> **WHAT YOU WILL DO**
Reproduce exactly the lines below from the one containing "di-trans,poly-cis-Undecaprenol => di-trans,poly-cis-Undecaprenyl" through the one containing "RRU94_06480: D-alanyl-D-alanine carboxypeptidase", including both, and nothing else.

**** RECORDS FOR PROCESSING ****

Pathway: Peptidoglycan biosynthesis - Domibacillus sp. DTU_2020_1001157_1_SI_ALB_TIR_016
KEGG pathway dom00550
Organism: Domibacillus sp. DTU_2020_1001157_1_SI_ALB_TIR_016 (Prokaryotes > Bacteria > Bacilli > Domibacillus)
Class: Metabolism > Glycan biosynthesis and metabolism

[Reactions]
  UDP-N-acetyl-alpha-D-glucosamine => UDP-N-acetyl-3-(1-carboxyvinyl)-D-glucosamine. Phosphoenolpyruvate + UDP-N-acetyl-alpha-D-glucosamine <=> UDP-N-acetyl-3-(1-carboxyvinyl)-D-glucosamine + Orthophosphate (R00660, EC 2.5.1.7). Catalysed by UDP-N-acetylglucosamine 1-carboxyvinyltransferase: RRU94_09815, murA (RRU94_09955).
  UDP-N-acetyl-3-(1-carboxyvinyl)-D-glucosamine => UDP-N-acetylmuramate. UDP-N-acetylmuramate + NAD+ <=> UDP-N-acetyl-3-(1-carboxyvinyl)-D-glucosamine + NADH + H+ (R03191, EC 1.3.1.98). Catalysed by UDP-N-acetylmuramate dehydrogenase: murB (RRU94_23940).
  UDP-N-acetylmuramate => UDP-N-acetylmuramoyl-L-alanine. ATP + UDP-N-acetylmuramate + L-Alanine <=> ADP + Orthophosphate + UDP-N-acetylmuramoyl-L-alanine (R03193, EC 6.3.2.8). Catalysed by UDP-N-acetylmuramate--alanine ligase: murC (RRU94_13140).
  UDP-N-acetylmuramoyl-L-alanine => UDP-N-acetylmuramoyl-L-alanyl-D-glutamate. ATP + UDP-N-acetylmuramoyl-L-alanine + D-Glutamate <=> ADP + Orthophosphate + UDP-N-acetylmuramoyl-L-alanyl-D-glutamate (R02783, EC 6.3.2.9). Catalysed by UDP-N-acetylmuramoylalanine--D-glutamate ligase: murD (RRU94_20040).
  UDP-N-acetylmuramoyl-L-alanyl-gamma-D-glutamyl-L-lysine + D-Alanyl-D-alanine => UDPMurNAc(oyl-L-Ala-D-gamma-Glu-L-Lys-D-Ala-D-Ala). ATP + UDP-N-acetylmuramoyl-L-alanyl-gamma-D-glutamyl-L-lysine + D-Alanyl-D-alanine <=> ADP + Orthophosphate + UDPMurNAc(oyl-L-Ala-D-gamma-Glu-L-Lys-D-Ala-D-Ala) (R04573, EC 6.3.2.10). Catalysed by UDP-N-acetylmuramoyl-tripeptide--D-alanyl-D-alanine ligase: murF (RRU94_07525), murF (RRU94_23395).
  UDPMurNAc(oyl-L-Ala-D-gamma-Glu-L-Lys-D-Ala-D-Ala) + di-trans,poly-cis-Undecaprenyl phosphate => MurAc(oyl-L-Ala-D-gamma-Glu-L-Lys-D-Ala-D-Ala)-diphospho-undecaprenol. UDPMurNAc(oyl-L-Ala-D-gamma-Glu-L-Lys-D-Ala-D-Ala) + di-trans,poly-cis-Undecaprenyl phosphate <=> UMP + MurAc(oyl-L-Ala-D-gamma-Glu-L-Lys-D-Ala-D-Ala)-diphospho-undecaprenol (R05629, EC 2.7.8.13). Catalysed by phospho-N-acetylmuramoyl-pentapeptide-transferase: mraY (RRU94_20045).
  MurAc(oyl-L-Ala-D-gamma-Glu-L-Lys-D-Ala-D-Ala)-diphospho-undecaprenol => Undecaprenyl-diphospho-N-acetylmuramoyl-(N-acetylglucosamine)-L-alanyl-gamma-D-glutamyl-L-lysyl-D-alanyl-D-alanine. MurAc(oyl-L-Ala-D-gamma-Glu-L-Lys-D-Ala-D-Ala)-diphospho-undecaprenol + UDP-N-acetyl-alpha-D-glucosamine <=> Undecaprenyl-diphospho-N-acetylmuramoyl-(N-acetylglucosamine)-L-alanyl-gamma-D-glutamyl-L-lysyl-D-alanyl-D-alanine + UDP (R05662, EC 2.4.1.227). Catalysed by UDP-N-acetylglucosamine--N-acetylmuramyl-(pentapeptide) pyrophosphoryl-undecaprenol N-acetylglucosamine transferase: murG (RRU94_20030).
  UDP-N-acetylmuramoyl-L-alanyl-D-glutamate => UDP-N-acetylmuramoyl-L-alanyl-gamma-D-glutamyl-meso-2,6-diaminopimelate. ATP + UDP-N-acetylmuramoyl-L-alanyl-D-glutamate + meso-2,6-Diaminoheptanedioate <=> ADP + Orthophosphate + UDP-N-acetylmuramoyl-L-alanyl-gamma-D-glutamyl-meso-2,6-diaminopimelate (R02788, EC 6.3.2.13). Catalysed by UDP-N-acetylmuramoyl-L-alanyl-D-glutamate--2,6-diaminopimelate ligase: RRU94_20050, RRU94_24325.
  UDP-N-acetylmuramoyl-L-alanyl-gamma-D-glutamyl-meso-2,6-diaminopimelate + D-Alanyl-D-alanine => UDP-N-acetylmuramoyl-L-alanyl-D-glutamyl-6-carboxy-L-lysyl-D-alanyl-D-alanine. ATP + UDP-N-acetylmuramoyl-L-alanyl-gamma-D-glutamyl-meso-2,6-diaminopimelate + D-Alanyl-D-alanine <=> ADP + Orthophosphate + UDP-N-acetylmuramoyl-L-alanyl-D-glutamyl-6-carboxy-L-lysyl-D-alanyl-D-alanine (R04617, EC 6.3.2.10). Catalysed by UDP-N-acetylmuramoyl-tripeptide--D-alanyl-D-alanine ligase: murF.
  UDP-N-acetylmuramoyl-L-alanyl-D-glutamyl-6-carboxy-L-lysyl-D-alanyl-D-alanine + di-trans,poly-cis-Undecaprenyl phosphate => Undecaprenyl-diphospho-N-acetylmuramoyl-L-alanyl-D-glutamyl-meso-2,6-diaminopimeloyl-D-alanyl-D-alanine. UDP-N-acetylmuramoyl-L-alanyl-D-glutamyl-6-carboxy-L-lysyl-D-alanyl-D-alanine + di-trans,poly-cis-Undecaprenyl phosphate <=> UMP + Undecaprenyl-diphospho-N-acetylmuramoyl-L-alanyl-D-glutamyl-meso-2,6-diaminopimeloyl-D-alanyl-D-alanine (R05630, EC 2.7.8.13). Catalysed by phospho-N-acetylmuramoyl-pentapeptide-transferase: mraY.
  Undecaprenyl-diphospho-N-acetylmuramoyl-L-alanyl-D-glutamyl-meso-2,6-diaminopimeloyl-D-alanyl-D-alanine => Undecaprenyl-diphospho-N-acetylmuramoyl-(N-acetylglucosamine)-L-alanyl-D-glutamyl-meso-2,6-diaminopimeloyl-D-alanyl-D-alanine. Undecaprenyl-diphospho-N-acetylmuramoyl-L-alanyl-D-glutamyl-meso-2,6-diaminopimeloyl-D-alanyl-D-alanine + UDP-N-acetyl-alpha-D-glucosamine <=> Undecaprenyl-diphospho-N-acetylmuramoyl-(N-acetylglucosamine)-L-alanyl-D-glutamyl-meso-2,6-diaminopimeloyl-D-alanyl-D-alanine + UDP (R05032, EC 2.4.1.227). Catalysed by UDP-N-acetylglucosamine--N-acetylmuramyl-(pentapeptide) pyrophosphoryl-undecaprenol N-acetylglucosamine transferase: murG.
  UDP-N-acetyl-3-(1-carboxyvinyl)-D-glucosamine => UDP-N-acetylmuramate. UDP-N-acetylmuramate + NADP+ <=> UDP-N-acetyl-3-(1-carboxyvinyl)-D-glucosamine + NADPH + H+ (R03192, EC 1.3.1.98). Catalysed by UDP-N-acetylmuramate dehydrogenase: murB.
  D-Alanine <=> D-Alanyl-D-alanine. ATP + 2 D-Alanine <=> ADP + Orthophosphate + D-Alanyl-D-alanine (R01150, EC 6.3.2.4). Catalysed by D-alanine-D-alanine ligase: RRU94_23400.
  di-trans,poly-cis-Undecaprenol => di-trans,poly-cis-Undecaprenyl phosphate. ATP + di-trans,poly-cis-Undecaprenol <=> ADP + di-trans,poly-cis-Undecaprenyl phosphate (R05626, EC 2.7.1.66). Catalysed by undecaprenol kinase: RRU94_14280.
  trans,trans-Farnesyl diphosphate => di-trans,poly-cis-Undecaprenyl diphosphate. trans,trans-Farnesyl diphosphate + 8 Isopentenyl diphosphate <=> di-trans,poly-cis-Undecaprenyl diphosphate + 8 Diphosphate (R06447, EC 2.5.1.31). Catalysed by undecaprenyl diphosphate synthase: RRU94_19460.
  di-trans,poly-cis-Undecaprenyl diphosphate => di-trans,poly-cis-Undecaprenyl phosphate. di-trans,poly-cis-Undecaprenyl diphosphate + H2O <=> di-trans,poly-cis-Undecaprenyl phosphate + Orthophosphate (R05627, EC 3.6.1.27). Catalysed by undecaprenyl-diphosphatase: bacA (RRU94_07365), RRU94_11370; undecaprenyl-diphosphatase: RRU94_16305.

[Other genes on the map]
  spoVE (RRU94_20035): stage V sporulation protein E [K03588; EC 2.4.99.28]
  RRU94_20210: FtsW\/RodA\/SpoVE family cell cycle protein [K03588; EC 2.4.99.28]
  RRU94_15290: PBP1A family penicillin-binding protein [K05366; EC 2.4.99.28, 3.4.16.4]
  RRU94_06480: D-alanyl-D-alanine carboxypeptidase family protein [K07258; EC 3.4.16.4]
  RRU94_08395: D-alanyl-D-alanine carboxypeptidase family protein [K07258; EC 3.4.16.4]
  RRU94_14940: D-alanyl-D-alanine carboxypeptidase family protein [K07258; EC 3.4.16.4]
  RRU94_15570: M15 family metallopeptidase [K07260; EC 3.4.17.14]
  RRU94_20055: stage V sporulation protein D [K08384]
  RRU94_21655: PBP1A family penicillin-binding protein [K12555; EC 2.4.99.28, 3.4.16.4]
  RRU94_12705: transglycosylase domain-containing protein [K18770; EC 2.4.99.28, 3.4.16.4]
  RRU94_09725: transglycosylase domain-containing protein [K21464; EC 2.4.99.28, 3.4.16.4]
  RRU94_14410: penicillin-binding protein 2 [K21465]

****

> **RESPONSE TO THIS EXERCISE**
  di-trans,poly-cis-Undecaprenol => di-trans,poly-cis-Undecaprenyl phosphate. ATP + di-trans,poly-cis-Undecaprenol <=> ADP + di-trans,poly-cis-Undecaprenyl phosphate (R05626, EC 2.7.1.66). Catalysed by undecaprenol kinase: RRU94_14280.
  trans,trans-Farnesyl diphosphate => di-trans,poly-cis-Undecaprenyl diphosphate. trans,trans-Farnesyl diphosphate + 8 Isopentenyl diphosphate <=> di-trans,poly-cis-Undecaprenyl diphosphate + 8 Diphosphate (R06447, EC 2.5.1.31). Catalysed by undecaprenyl diphosphate synthase: RRU94_19460.
  di-trans,poly-cis-Undecaprenyl diphosphate => di-trans,poly-cis-Undecaprenyl phosphate. di-trans,poly-cis-Undecaprenyl diphosphate + H2O <=> di-trans,poly-cis-Undecaprenyl phosphate + Orthophosphate (R05627, EC 3.6.1.27). Catalysed by undecaprenyl-diphosphatase: bacA (RRU94_07365), RRU94_11370; undecaprenyl-diphosphatase: RRU94_16305.

[Other genes on the map]
  spoVE (RRU94_20035): stage V sporulation protein E [K03588; EC 2.4.99.28]
  RRU94_20210: FtsW\/RodA\/SpoVE family cell cycle protein [K03588; EC 2.4.99.28]
  RRU94_15290: PBP1A family penicillin-binding protein [K05366; EC 2.4.99.28, 3.4.16.4]
  RRU94_06480: D-alanyl-D-alanine carboxypeptidase family protein [K07258; EC 3.4.16.4]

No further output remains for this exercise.